### INSTRUCTIONS TO FOLLOW
Find the line containing "proton + O-Succinylbenzoyl-CoA" in the entries below. Restate it and each line after it, word for word, up to and including the line containing "8. 1,4-dihydroxy-2-naphthoate octaprenyltransferase".

Dataset records
AGORA2 Propionibacterium propionicum F0230a: Ubiquinone and other terpenoid-quinone biosynthesis
Organism: Propionibacterium propionicum F0230a
10 reactions and 9 genes.
Reactions are grouped by the subsystem they have in other AGORA2 strains.

1. S-adenosylmethione:2-demthylmenaquinole methyltransferase (menaquinone 8), EC 2.1.1.163
   2-Demethylmenaquinol 8 + S-Adenosyl-L-methionine => S-Adenosyl-L-homocysteine + proton + Menaquinol 8  (cytoplasm)
   Genes: 767029.3.peg.2352

2. S-adenosylmethione:2-demthylmenaquinone methyltransferase (menaquinone 8)
   2-Demethylmenaquinone 8 + S-Adenosyl-L-methionine <=> S-Adenosyl-L-homocysteine + proton + Menaquinone 8  (cytoplasm)
   Genes: 767029.3.2352.peg

3. 2-heptaprenyl-1,4-naphthoquinone methyltransferase (EC 2.1.1.163), EC 2.1.1.-
   S-Adenosyl-L-methionine + Demethylphylloquinone <=> S-Adenosyl-L-homocysteine + proton + phylloquinone  (cytoplasm)
   Genes: g.27741.CDS.2876

4. 1,4-dihydroxy-2-naphthoyl-CoA synthase
   proton + O-Succinylbenzoyl-CoA => 1,4-Dihydroxy-2-naphthoyl-CoA + Water  (cytoplasm)
   Genes: 767029.3.peg.2858

5. isochorismate synthase, EC 5.4.99.6
   chorismate <=> Isochorismate  (cytoplasm)
   Genes: 767029.3.2346.peg

6. 2-succinyl-5-enolpyruvyl-6-hydroxy-3-cyclohexene-1-carboxylic-acid synthase, EC 2.2.1.9
   2-Oxoglutarate + proton + Isochorismate => 2-Succinyl-5-enolpyruvyl-6-hydroxy-3-cyclohexene-1-carboxylate + Carbon dioxide  (cytoplasm)
   Genes: 767029.3.2358.peg

7. naphthoate synthase, EC 4.1.3.36
   O-Succinylbenzoyl-CoA => Coenzyme A + 1,4-Dihydroxy-2-naphthoate  (cytoplasm)
   Genes: 767029.3.2858.peg

8. 1,4-dihydroxy-2-naphthoate octaprenyltransferase
   1,4-Dihydroxy-2-naphthoate + all-trans-Octaprenyl diphosphate => 2-Demethylmenaquinone 8 + Carbon dioxide + proton + Diphosphate  (cytoplasm)
   Genes: 767029.3.2360.peg

9. 2-Octaprenyl-6-methoxy-benzoquinol methylase, EC 2.1.1.201
   2-Octaprenyl-6-methoxy-1,4-benzoquinol + S-Adenosyl-L-methionine => 2-Octaprenyl-3-methyl-6-methoxy- 1,4-benzoquinol + S-Adenosyl-L-homocysteine + proton  (cytoplasm)
   Genes: 767029.3.peg.2352

10. O-succinylbenzoate-CoA synthase, EC 4.2.1.-
   2-Succinyl-6-hydroxy-2,4-cyclohexadiene-1-carboxylate => Water + o-Succinylbenzoate  (cytoplasm)
   Genes: 767029.3.2359.peg

Genes: 767029.3.peg.2352, 767029.3.2352.peg, 767029.3.2360.peg, 767029.3.peg.2858, 767029.3.2346.peg, 767029.3.2858.peg, g.27741.CDS.2876, 767029.3.2358.peg, 767029.3.2359.peg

### YOUR RESPONSE
   proton + O-Succinylbenzoyl-CoA => 1,4-Dihydroxy-2-naphthoyl-CoA + Water  (cytoplasm)
   Genes: 767029.3.peg.2858

5. isochorismate synthase, EC 5.4.99.6
   chorismate <=> Isochorismate  (cytoplasm)
   Genes: 767029.3.2346.peg

6. 2-succinyl-5-enolpyruvyl-6-hydroxy-3-cyclohexene-1-carboxylic-acid synthase, EC 2.2.1.9
   2-Oxoglutarate + proton + Isochorismate => 2-Succinyl-5-enolpyruvyl-6-hydroxy-3-cyclohexene-1-carboxylate + Carbon dioxide  (cytoplasm)
   Genes: 767029.3.2358.peg

7. naphthoate synthase, EC 4.1.3.36
   O-Succinylbenzoyl-CoA => Coenzyme A + 1,4-Dihydroxy-2-naphthoate  (cytoplasm)
   Genes: 767029.3.2858.peg

8. 1,4-dihydroxy-2-naphthoate octaprenyltransferase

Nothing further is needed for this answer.